Your answer should be an exact copy of the lines from the start of the entries to the line containing "- ADP + H+ + Phosphoenolpyruvate", both included.
---- RECORDS
Glycolysis / Gluconeogenesis in Crenotalea thermophila DSM 14807
Subsystem of EMBL GEMs Crenotalea thermophila DSM 14807, a genome-scale metabolic model of Crenotalea thermophila DSM 14807. It holds 20 reactions and 25 genes.
The model file names no subsystems; reactions are grouped by the subsystem or pathway that their identifiers have in BiGG, VMH, KEGG or MetaCyc.

- Ethanol + NADP+ <=> Acetaldehyde + H+ + NADPH in the cytosol. Alcohol dehydrogenase (ethanol, NADP) (EC 1.1.1.1, 1.1.1.184, 1.1.1.2), encoded by WP_092458848.1 or WP_092461007.1.
- D-Glycerate 2-phosphate <=> H2O + Phosphoenolpyruvate in the cytosol. Enolase (EC 4.2.1.11), encoded by WP_092457810.1 or WP_092460779.1.
- ADP + H+ + Phosphoenolpyruvate => ATP + Pyruvate in the cytosol. Pyruvate kinase (EC 2.7.1.40), encoded by WP_092459360.1 or WP_092460555.1.
- D-Glucose 1-phosphate + H2O => D-Glucose + Phosphate in the periplasm. Glucose-1-phosphatase (EC 3.1.3.10), encoded by WP_092460349.1.
- Beta D glucose 6 phosphate <=> D-Fructose 6-phosphate in the cytosol. Glucose 6 phosphate isomerase (EC 5.3.1.9), no gene assigned.
- ATP + D-Fructose 6-phosphate => ADP + D-Fructose 1,6-bisphosphate + H+ in the cytosol. Phosphofructokinase (EC 2.7.1.11), encoded by WP_092460553.1.
- D-Fructose 1,6-bisphosphate <=> Dihydroxyacetone phosphate + Glyceraldehyde 3-phosphate in the cytosol. Fructose-bisphosphate aldolase (EC 4.1.2.13), encoded by WP_092460165.1.
- Dihydroxyacetone phosphate <=> Glyceraldehyde 3-phosphate in the cytosol. Triose-phosphate isomerase (EC 5.3.1.1), encoded by WP_092455973.1 or WP_092459528.1.
- Glyceraldehyde 3-phosphate + NAD+ + Phosphate <=> 3-Phospho-D-glyceroyl phosphate + H+ + NADH in the cytosol. Glyceraldehyde-3-phosphate dehydrogenase (EC 1.2.1.59), encoded by WP_092459526.1.
- 3-Phospho-D-glycerate + ATP <=> 3-Phospho-D-glyceroyl phosphate + ADP in the cytosol. Phosphoglycerate kinase (EC 2.7.2.3), encoded by WP_092459528.1.
- D-Fructose 1,6-bisphosphate + H2O => D-Fructose 6-phosphate + Phosphate in the cytosol. Fructose-bisphosphatase (EC 3.1.3.11), encoded by WP_092460421.1.
- D-Glucose 6-phosphate <=> D-Fructose 6-phosphate in the cytosol. Glucose-6-phosphate isomerase (EC 5.3.1.9), encoded by WP_092456962.1.
- ATP + D-Glucose => ADP + D-Glucose 6-phosphate + H+ in the cytosol. Hexokinase (D-glucose:ATP) (EC 2.7.1.2), encoded by WP_092460126.1 or WP_092460598.1 or WP_092460865.1.
- GTP + Oxaloacetate => CO2 + GDP + Phosphoenolpyruvate in the cytosol. PEPCK re (EC 4.1.1.32), encoded by WP_092460995.1.
- D-Glycerate 2-phosphate <=> 3-Phospho-D-glycerate in the cytosol. Phosphoglycerate mutase (EC 5.4.2.12), encoded by WP_092460690.1 or WP_092460949.1.
- Glycogen => Branching glycogen in the cytosol. 1,4-alpha-glucan branching enzyme (glycogen -> bglycogen) (EC 2.4.1.18), encoded by WP_092460440.1.
- Branching glycogen => Glycogen in the cytosol. Glycogen debranching enzyme (bglycogen -> glycogen) (EC 2.4.1.18), no gene assigned.
- Glycogen + Phosphate => D-Glucose 1-phosphate in the cytosol. Glycogen phosphorylase, encoded by WP_092458268.1 or WP_092458365.1 or WP_092460440.1.
- ATP + D-Glucose 1-phosphate + H+ => ADPglucose + Diphosphate in the cytosol. Glucose-1-phosphate adenylyltransferase (EC 2.7.7.27), encoded by WP_092460349.1.
- ADPglucose => ADP + Glycogen + H+ in the cytosol. Glycogen synthase (ADPGlc) (EC 2.4.1.21), encoded by WP_092457765.1 or WP_092460346.1.

Genes: WP_092458848.1, WP_092461007.1, WP_092457810.1, WP_092460779.1, WP_092460165.1, WP_092460421.1, WP_092460349.1, WP_092459526.1, WP_092460440.1, WP_092458268.1, WP_092458365.1, WP_092457765.1, WP_092460346.1, WP_092460126.1, WP_092460598.1, WP_092460865.1, WP_092460995.1, WP_092460553.1, WP_092456962.1, WP_092459528.1, WP_092460690.1, WP_092460949.1, WP_092459360.1, WP_092460555.1, WP_092455973.1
--------
- _EXPECTED OUTPUT_:
Glycolysis / Gluconeogenesis in Crenotalea thermophila DSM 14807
Subsystem of EMBL GEMs Crenotalea thermophila DSM 14807, a genome-scale metabolic model of Crenotalea thermophila DSM 14807. It holds 20 reactions and 25 genes.
The model file names no subsystems; reactions are grouped by the subsystem or pathway that their identifiers have in BiGG, VMH, KEGG or MetaCyc.

- Ethanol + NADP+ <=> Acetaldehyde + H+ + NADPH in the cytosol. Alcohol dehydrogenase (ethanol, NADP) (EC 1.1.1.1, 1.1.1.184, 1.1.1.2), encoded by WP_092458848.1 or WP_092461007.1.
- D-Glycerate 2-phosphate <=> H2O + Phosphoenolpyruvate in the cytosol. Enolase (EC 4.2.1.11), encoded by WP_092457810.1 or WP_092460779.1.
- ADP + H+ + Phosphoenolpyruvate => ATP + Pyruvate in the cytosol. Pyruvate kinase (EC 2.7.1.40), encoded by WP_092459360.1 or WP_092460555.1.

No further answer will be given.